Records for this exercise: Begin

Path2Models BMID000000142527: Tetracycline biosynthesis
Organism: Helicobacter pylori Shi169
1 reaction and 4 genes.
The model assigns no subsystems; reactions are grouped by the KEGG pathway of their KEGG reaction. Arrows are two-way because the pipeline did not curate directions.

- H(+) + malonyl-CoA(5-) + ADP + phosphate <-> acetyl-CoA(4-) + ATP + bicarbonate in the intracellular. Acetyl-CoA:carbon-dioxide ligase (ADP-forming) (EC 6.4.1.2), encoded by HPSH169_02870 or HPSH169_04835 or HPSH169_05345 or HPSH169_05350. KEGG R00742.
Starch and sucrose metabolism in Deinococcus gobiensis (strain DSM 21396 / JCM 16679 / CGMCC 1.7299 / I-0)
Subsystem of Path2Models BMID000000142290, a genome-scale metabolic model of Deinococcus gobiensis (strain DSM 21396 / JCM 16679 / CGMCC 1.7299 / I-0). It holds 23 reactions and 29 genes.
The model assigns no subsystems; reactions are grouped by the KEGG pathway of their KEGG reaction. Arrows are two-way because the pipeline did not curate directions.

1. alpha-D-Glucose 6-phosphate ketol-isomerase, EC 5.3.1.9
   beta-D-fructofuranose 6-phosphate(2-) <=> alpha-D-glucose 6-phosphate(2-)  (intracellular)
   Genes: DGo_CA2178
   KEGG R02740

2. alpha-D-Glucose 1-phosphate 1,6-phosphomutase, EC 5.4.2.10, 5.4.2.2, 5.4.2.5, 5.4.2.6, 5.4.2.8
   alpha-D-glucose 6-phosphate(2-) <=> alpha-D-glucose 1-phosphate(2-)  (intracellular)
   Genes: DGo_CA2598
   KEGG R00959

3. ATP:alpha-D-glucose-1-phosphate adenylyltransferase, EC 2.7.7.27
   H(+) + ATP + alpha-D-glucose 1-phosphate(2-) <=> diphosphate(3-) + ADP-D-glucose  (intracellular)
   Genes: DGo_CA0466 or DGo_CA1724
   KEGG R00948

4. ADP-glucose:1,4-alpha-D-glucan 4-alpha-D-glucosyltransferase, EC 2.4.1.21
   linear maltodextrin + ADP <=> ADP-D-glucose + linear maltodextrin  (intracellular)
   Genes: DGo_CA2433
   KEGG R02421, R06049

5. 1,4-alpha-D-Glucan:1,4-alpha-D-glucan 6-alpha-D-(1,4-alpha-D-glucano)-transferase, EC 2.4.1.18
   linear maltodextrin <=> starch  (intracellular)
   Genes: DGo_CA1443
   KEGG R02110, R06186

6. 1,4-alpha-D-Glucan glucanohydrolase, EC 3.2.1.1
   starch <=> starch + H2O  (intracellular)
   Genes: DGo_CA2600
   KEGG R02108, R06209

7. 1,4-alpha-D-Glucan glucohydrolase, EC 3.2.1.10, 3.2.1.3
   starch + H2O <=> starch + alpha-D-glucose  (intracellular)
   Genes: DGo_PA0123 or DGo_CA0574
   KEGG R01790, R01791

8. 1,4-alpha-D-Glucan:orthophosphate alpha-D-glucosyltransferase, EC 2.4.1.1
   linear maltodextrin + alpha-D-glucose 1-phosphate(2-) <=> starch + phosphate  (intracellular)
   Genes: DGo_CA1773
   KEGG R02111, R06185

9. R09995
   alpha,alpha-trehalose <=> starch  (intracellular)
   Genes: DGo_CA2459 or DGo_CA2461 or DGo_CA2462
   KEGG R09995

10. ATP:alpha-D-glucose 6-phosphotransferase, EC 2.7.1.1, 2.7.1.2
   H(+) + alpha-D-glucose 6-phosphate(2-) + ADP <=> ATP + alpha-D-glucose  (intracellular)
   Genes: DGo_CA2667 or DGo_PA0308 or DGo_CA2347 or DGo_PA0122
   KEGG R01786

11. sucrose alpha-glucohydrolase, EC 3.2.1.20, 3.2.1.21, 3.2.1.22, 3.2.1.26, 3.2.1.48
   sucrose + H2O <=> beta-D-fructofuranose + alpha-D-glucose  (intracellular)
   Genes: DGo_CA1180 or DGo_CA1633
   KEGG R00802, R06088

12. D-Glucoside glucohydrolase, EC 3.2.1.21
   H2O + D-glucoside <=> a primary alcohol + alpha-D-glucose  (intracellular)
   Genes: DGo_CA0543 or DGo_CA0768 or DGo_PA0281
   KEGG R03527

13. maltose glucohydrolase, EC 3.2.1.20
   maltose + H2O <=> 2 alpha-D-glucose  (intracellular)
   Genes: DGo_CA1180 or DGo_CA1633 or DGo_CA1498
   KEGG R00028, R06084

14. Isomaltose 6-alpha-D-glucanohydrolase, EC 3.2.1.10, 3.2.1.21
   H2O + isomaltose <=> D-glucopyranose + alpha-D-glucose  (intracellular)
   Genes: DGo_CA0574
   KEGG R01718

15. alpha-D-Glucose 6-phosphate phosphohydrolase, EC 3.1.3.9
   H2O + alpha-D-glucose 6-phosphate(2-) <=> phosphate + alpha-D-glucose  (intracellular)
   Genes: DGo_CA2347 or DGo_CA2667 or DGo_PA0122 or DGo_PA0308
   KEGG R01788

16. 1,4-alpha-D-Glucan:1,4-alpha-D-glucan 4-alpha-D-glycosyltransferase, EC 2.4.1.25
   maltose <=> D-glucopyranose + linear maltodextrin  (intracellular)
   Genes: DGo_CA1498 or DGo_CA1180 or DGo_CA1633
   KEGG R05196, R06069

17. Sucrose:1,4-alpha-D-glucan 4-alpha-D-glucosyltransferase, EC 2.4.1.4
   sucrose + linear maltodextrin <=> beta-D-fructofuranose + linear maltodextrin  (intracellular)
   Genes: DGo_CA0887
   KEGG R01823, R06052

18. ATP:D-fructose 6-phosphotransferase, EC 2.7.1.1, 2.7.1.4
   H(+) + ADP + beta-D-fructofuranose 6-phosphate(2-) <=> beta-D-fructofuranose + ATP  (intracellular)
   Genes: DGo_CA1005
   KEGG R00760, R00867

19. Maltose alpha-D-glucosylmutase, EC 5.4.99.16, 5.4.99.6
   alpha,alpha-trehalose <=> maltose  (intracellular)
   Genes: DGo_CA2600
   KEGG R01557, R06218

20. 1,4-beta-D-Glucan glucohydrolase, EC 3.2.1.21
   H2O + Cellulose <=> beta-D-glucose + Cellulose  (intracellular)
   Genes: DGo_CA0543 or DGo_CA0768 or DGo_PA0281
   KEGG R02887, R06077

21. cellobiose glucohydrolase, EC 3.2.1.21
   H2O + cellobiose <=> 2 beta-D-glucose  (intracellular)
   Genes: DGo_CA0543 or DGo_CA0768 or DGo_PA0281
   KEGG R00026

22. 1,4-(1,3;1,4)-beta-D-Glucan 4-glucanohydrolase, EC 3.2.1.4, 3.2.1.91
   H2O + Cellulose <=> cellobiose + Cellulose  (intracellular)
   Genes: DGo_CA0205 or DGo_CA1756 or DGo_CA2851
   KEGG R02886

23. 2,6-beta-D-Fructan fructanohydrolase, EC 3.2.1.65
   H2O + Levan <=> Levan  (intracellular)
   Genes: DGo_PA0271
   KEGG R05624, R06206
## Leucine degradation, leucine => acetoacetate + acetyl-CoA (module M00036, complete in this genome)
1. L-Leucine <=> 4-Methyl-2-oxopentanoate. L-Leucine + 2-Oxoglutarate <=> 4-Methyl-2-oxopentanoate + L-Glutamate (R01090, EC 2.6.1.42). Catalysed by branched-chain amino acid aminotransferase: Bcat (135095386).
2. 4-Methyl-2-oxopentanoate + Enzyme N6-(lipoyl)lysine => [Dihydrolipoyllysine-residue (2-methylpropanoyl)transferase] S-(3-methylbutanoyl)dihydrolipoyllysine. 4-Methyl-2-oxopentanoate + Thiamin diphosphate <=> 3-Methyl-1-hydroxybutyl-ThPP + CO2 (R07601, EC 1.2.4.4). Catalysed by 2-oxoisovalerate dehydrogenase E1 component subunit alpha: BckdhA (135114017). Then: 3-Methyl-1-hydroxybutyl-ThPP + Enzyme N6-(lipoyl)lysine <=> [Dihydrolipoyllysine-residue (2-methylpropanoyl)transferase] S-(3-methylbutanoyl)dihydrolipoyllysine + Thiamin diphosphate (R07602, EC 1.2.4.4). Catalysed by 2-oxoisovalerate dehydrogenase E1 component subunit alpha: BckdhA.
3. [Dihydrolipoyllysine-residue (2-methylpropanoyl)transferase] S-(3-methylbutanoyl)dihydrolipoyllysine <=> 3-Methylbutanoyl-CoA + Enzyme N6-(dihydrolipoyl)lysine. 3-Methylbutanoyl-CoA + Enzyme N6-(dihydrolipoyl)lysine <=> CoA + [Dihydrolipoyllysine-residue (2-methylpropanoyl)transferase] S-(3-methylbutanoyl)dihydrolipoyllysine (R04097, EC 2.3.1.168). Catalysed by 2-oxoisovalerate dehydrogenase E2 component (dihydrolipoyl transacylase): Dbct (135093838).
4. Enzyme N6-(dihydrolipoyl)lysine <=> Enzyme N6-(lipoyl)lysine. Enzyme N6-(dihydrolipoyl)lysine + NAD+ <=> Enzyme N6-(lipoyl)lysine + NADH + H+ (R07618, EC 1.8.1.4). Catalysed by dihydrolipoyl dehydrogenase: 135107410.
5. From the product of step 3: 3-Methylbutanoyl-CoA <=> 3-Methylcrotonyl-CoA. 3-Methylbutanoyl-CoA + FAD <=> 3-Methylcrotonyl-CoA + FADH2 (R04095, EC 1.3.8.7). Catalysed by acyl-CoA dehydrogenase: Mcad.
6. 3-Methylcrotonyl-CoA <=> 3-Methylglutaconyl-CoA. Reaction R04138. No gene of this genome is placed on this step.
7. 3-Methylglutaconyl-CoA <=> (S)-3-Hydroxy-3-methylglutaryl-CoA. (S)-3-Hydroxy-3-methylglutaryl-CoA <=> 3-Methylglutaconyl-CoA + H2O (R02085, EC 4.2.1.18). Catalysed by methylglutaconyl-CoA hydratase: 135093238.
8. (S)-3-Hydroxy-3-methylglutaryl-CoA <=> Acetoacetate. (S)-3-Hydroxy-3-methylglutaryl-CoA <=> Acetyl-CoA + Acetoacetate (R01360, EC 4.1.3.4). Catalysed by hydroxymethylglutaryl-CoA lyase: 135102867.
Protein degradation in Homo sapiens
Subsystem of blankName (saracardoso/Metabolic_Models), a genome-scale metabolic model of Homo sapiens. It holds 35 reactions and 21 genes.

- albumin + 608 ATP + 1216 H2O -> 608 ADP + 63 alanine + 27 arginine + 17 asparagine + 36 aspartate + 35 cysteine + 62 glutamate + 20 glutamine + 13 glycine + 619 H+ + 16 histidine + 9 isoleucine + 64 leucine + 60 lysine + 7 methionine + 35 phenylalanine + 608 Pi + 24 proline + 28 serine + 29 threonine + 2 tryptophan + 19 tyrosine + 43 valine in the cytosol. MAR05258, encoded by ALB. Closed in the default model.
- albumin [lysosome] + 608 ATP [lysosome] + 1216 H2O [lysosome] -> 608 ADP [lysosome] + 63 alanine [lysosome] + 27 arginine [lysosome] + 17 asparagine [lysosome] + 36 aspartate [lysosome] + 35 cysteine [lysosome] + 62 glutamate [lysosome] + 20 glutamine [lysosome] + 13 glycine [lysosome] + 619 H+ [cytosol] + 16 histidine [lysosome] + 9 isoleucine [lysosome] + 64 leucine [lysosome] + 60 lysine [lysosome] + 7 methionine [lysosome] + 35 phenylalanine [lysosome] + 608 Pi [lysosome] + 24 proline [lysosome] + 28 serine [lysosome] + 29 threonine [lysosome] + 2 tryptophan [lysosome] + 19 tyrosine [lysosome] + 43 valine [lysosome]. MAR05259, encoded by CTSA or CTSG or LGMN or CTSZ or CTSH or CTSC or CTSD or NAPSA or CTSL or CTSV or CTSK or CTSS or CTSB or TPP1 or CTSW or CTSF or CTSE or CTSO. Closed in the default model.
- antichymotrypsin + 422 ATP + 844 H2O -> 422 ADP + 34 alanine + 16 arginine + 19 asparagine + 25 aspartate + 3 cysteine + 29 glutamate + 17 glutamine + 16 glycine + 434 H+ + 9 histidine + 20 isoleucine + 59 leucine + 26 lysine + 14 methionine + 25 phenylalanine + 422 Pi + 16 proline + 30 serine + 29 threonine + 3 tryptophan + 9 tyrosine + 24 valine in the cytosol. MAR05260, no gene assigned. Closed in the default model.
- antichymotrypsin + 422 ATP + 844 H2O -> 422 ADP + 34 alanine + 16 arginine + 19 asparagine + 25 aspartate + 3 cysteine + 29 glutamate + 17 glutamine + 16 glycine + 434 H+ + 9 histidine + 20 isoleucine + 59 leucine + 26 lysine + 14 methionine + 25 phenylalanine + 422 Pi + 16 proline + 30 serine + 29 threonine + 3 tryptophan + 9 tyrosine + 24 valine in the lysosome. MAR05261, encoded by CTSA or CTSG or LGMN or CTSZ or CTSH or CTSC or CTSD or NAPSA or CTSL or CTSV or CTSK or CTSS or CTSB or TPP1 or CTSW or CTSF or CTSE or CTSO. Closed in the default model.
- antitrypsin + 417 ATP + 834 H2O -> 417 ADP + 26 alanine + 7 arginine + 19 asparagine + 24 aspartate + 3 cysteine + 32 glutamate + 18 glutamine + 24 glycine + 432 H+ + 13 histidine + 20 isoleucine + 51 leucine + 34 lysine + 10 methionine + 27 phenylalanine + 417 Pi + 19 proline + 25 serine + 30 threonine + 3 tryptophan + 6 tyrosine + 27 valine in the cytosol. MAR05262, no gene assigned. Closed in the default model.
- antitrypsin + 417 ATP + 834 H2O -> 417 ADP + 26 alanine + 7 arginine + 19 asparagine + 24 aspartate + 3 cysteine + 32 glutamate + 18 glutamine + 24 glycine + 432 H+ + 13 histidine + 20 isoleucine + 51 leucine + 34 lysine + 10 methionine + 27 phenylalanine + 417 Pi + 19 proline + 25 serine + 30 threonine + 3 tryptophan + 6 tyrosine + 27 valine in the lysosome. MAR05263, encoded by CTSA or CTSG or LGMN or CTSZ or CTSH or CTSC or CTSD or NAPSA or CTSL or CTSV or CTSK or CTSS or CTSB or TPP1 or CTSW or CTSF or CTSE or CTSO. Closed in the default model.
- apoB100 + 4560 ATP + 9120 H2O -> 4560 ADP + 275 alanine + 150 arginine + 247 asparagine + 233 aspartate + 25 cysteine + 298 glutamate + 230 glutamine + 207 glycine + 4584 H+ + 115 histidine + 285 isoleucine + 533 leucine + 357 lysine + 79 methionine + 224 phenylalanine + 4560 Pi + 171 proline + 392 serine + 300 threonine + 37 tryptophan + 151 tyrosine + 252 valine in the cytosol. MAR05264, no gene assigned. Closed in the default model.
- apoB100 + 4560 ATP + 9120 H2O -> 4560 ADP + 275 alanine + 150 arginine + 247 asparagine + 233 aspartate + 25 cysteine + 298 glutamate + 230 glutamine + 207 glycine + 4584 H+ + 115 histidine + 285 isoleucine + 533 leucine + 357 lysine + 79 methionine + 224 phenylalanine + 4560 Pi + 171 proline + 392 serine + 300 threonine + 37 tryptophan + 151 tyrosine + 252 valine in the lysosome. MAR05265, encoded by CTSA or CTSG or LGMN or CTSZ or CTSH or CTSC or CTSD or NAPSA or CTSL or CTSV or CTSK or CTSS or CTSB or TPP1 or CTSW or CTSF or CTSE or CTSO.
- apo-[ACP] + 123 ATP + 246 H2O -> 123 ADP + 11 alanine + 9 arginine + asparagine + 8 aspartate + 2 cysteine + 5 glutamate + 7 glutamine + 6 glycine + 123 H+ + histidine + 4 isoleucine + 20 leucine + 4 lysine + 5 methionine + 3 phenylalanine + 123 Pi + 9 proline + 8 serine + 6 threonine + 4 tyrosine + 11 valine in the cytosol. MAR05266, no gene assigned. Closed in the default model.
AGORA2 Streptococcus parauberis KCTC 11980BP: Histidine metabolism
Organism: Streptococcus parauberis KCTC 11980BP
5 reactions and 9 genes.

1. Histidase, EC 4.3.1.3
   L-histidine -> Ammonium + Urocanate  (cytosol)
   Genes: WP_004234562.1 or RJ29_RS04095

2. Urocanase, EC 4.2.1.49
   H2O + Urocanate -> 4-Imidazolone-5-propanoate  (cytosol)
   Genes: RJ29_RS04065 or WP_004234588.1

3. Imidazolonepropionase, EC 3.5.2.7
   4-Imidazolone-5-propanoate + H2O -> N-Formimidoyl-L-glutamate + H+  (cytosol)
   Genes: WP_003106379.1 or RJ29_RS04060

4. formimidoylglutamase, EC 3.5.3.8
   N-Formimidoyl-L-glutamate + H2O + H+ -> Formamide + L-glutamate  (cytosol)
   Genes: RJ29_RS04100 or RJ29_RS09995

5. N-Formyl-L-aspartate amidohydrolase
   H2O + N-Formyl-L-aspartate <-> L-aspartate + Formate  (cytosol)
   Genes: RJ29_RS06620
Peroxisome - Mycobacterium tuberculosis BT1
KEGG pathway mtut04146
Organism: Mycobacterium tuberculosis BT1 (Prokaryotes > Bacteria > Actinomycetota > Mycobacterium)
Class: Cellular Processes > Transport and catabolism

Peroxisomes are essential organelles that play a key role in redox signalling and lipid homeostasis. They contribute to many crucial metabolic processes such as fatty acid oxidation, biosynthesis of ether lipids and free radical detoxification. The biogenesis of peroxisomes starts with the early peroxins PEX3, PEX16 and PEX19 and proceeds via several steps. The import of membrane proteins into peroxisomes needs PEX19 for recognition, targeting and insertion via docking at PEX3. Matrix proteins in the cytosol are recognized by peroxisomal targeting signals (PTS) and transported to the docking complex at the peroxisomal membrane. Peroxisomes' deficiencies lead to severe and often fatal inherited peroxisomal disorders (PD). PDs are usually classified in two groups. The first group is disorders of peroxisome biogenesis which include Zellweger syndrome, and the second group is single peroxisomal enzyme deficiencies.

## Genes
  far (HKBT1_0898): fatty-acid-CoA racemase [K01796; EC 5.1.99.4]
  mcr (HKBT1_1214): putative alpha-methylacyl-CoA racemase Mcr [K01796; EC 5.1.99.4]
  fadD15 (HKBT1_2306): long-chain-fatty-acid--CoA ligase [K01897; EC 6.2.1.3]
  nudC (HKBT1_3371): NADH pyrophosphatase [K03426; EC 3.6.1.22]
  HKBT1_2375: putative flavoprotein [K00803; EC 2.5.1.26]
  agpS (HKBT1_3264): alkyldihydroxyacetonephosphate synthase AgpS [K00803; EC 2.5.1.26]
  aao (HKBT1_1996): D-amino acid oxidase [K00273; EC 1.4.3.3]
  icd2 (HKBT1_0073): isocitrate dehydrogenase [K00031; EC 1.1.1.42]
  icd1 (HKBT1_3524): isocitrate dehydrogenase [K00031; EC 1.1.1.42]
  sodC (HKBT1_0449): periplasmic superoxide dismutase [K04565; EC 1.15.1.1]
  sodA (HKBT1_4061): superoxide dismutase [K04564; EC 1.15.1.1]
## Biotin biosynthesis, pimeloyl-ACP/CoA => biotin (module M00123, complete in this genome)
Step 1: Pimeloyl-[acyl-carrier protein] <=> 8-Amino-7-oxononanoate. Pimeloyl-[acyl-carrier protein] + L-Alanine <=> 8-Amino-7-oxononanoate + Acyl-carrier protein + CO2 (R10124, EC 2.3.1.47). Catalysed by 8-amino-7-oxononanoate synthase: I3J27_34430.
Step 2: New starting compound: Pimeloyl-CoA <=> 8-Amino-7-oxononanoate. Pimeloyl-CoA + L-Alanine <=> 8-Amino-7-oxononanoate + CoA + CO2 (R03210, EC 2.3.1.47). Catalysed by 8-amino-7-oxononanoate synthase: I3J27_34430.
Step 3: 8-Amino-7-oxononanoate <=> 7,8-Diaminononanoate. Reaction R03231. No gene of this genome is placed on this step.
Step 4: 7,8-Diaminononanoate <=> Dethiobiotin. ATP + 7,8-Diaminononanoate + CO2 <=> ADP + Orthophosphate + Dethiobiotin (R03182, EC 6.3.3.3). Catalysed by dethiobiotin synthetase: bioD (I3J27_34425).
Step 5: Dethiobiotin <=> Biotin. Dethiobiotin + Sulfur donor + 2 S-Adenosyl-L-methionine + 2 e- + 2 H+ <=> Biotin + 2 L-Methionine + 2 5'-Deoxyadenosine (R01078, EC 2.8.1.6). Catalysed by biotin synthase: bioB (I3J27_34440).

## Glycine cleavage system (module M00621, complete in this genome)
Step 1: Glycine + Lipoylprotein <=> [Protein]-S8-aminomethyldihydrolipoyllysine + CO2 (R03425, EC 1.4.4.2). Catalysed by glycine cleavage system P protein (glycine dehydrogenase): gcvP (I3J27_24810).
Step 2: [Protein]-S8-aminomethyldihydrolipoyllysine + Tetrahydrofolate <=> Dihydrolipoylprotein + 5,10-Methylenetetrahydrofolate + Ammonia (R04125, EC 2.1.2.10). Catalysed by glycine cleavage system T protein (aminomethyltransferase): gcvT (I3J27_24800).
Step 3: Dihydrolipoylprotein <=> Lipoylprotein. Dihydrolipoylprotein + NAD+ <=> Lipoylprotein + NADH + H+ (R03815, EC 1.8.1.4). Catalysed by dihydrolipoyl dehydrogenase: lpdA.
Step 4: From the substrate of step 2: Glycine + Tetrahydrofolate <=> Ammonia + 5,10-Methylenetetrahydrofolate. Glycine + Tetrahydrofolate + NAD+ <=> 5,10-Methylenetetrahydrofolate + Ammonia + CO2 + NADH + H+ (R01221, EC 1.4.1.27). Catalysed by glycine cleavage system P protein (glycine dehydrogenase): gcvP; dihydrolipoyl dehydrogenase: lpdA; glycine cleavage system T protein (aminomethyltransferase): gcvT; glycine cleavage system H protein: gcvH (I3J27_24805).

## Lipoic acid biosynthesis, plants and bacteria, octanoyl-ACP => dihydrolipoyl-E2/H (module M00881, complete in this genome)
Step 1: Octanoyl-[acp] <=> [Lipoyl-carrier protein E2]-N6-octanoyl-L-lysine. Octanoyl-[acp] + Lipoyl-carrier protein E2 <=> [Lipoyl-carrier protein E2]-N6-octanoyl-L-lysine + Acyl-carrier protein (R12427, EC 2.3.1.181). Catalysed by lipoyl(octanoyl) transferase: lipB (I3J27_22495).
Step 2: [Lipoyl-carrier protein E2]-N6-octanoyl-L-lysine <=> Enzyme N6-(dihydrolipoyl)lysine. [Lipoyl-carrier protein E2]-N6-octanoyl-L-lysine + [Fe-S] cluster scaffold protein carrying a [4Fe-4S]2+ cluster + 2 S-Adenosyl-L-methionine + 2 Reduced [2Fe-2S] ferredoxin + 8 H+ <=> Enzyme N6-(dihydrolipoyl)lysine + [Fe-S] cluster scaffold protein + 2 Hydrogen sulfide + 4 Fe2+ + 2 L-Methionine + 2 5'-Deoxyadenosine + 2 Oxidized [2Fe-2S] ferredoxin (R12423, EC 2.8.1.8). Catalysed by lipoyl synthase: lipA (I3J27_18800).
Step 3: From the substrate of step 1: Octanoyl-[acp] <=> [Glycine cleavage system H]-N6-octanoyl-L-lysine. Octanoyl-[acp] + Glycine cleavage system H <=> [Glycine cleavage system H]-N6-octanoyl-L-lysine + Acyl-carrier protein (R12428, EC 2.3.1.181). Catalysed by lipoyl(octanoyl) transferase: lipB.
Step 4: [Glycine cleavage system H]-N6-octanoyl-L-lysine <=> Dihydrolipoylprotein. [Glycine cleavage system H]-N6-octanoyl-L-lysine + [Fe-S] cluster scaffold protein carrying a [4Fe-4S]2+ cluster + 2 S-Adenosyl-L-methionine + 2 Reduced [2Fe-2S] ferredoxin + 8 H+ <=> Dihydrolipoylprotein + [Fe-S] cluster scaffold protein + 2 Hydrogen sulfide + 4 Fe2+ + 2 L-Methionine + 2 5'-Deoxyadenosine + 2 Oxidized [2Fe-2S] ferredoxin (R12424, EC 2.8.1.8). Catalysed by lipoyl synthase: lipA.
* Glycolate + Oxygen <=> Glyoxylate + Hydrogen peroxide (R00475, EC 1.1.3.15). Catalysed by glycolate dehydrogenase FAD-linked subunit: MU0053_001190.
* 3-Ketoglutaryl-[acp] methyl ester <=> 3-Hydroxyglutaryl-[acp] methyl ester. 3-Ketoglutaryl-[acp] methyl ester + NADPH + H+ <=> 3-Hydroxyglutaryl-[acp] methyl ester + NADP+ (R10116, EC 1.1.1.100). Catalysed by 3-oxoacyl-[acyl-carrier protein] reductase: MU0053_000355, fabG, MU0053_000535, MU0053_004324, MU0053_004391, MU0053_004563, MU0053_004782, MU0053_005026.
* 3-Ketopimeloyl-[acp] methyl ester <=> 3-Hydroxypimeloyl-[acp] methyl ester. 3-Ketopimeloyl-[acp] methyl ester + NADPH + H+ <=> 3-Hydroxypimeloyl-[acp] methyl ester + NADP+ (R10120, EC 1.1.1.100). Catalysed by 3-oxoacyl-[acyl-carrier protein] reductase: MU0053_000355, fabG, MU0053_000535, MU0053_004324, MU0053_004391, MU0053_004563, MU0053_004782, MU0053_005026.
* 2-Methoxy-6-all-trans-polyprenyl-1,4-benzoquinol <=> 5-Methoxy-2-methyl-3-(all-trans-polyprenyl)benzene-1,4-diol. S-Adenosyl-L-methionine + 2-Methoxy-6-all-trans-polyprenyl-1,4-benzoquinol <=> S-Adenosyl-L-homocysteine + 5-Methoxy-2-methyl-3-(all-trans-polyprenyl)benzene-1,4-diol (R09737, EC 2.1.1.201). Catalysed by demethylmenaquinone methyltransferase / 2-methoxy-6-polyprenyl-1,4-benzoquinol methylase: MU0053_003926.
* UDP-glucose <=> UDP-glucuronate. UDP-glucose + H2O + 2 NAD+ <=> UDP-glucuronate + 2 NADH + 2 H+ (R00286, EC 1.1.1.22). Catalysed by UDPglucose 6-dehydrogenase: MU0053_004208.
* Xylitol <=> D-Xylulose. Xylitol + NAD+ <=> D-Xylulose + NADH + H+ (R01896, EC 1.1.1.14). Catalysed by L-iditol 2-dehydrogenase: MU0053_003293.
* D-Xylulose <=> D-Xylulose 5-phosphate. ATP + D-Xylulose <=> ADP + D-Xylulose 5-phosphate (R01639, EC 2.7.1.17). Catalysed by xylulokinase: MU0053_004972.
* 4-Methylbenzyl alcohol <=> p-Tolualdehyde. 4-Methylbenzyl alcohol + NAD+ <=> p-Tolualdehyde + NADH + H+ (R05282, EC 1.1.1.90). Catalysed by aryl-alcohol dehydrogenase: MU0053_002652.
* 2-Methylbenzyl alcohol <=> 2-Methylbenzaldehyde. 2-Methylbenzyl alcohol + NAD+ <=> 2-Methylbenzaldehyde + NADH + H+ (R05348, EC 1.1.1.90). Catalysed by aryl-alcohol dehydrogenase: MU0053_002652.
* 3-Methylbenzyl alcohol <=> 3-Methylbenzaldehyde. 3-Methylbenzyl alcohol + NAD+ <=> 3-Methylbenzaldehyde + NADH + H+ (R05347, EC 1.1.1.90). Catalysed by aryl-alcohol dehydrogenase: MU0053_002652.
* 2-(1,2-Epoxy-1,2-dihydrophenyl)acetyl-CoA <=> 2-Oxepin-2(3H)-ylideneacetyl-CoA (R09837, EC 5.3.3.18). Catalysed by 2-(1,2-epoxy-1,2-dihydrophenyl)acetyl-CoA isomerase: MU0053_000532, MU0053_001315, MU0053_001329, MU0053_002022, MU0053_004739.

Records for this exercise: End

▶ [What you should do]: Each line of the data that includes "NADPH" should be copied.

▶ [Answer to this task]:
* 3-Ketoglutaryl-[acp] methyl ester <=> 3-Hydroxyglutaryl-[acp] methyl ester. 3-Ketoglutaryl-[acp] methyl ester + NADPH + H+ <=> 3-Hydroxyglutaryl-[acp] methyl ester + NADP+ (R10116, EC 1.1.1.100). Catalysed by 3-oxoacyl-[acyl-carrier protein] reductase: MU0053_000355, fabG, MU0053_000535, MU0053_004324, MU0053_004391, MU0053_004563, MU0053_004782, MU0053_005026.
* 3-Ketopimeloyl-[acp] methyl ester <=> 3-Hydroxypimeloyl-[acp] methyl ester. 3-Ketopimeloyl-[acp] methyl ester + NADPH + H+ <=> 3-Hydroxypimeloyl-[acp] methyl ester + NADP+ (R10120, EC 1.1.1.100). Catalysed by 3-oxoacyl-[acyl-carrier protein] reductase: MU0053_000355, fabG, MU0053_000535, MU0053_004324, MU0053_004391, MU0053_004563, MU0053_004782, MU0053_005026.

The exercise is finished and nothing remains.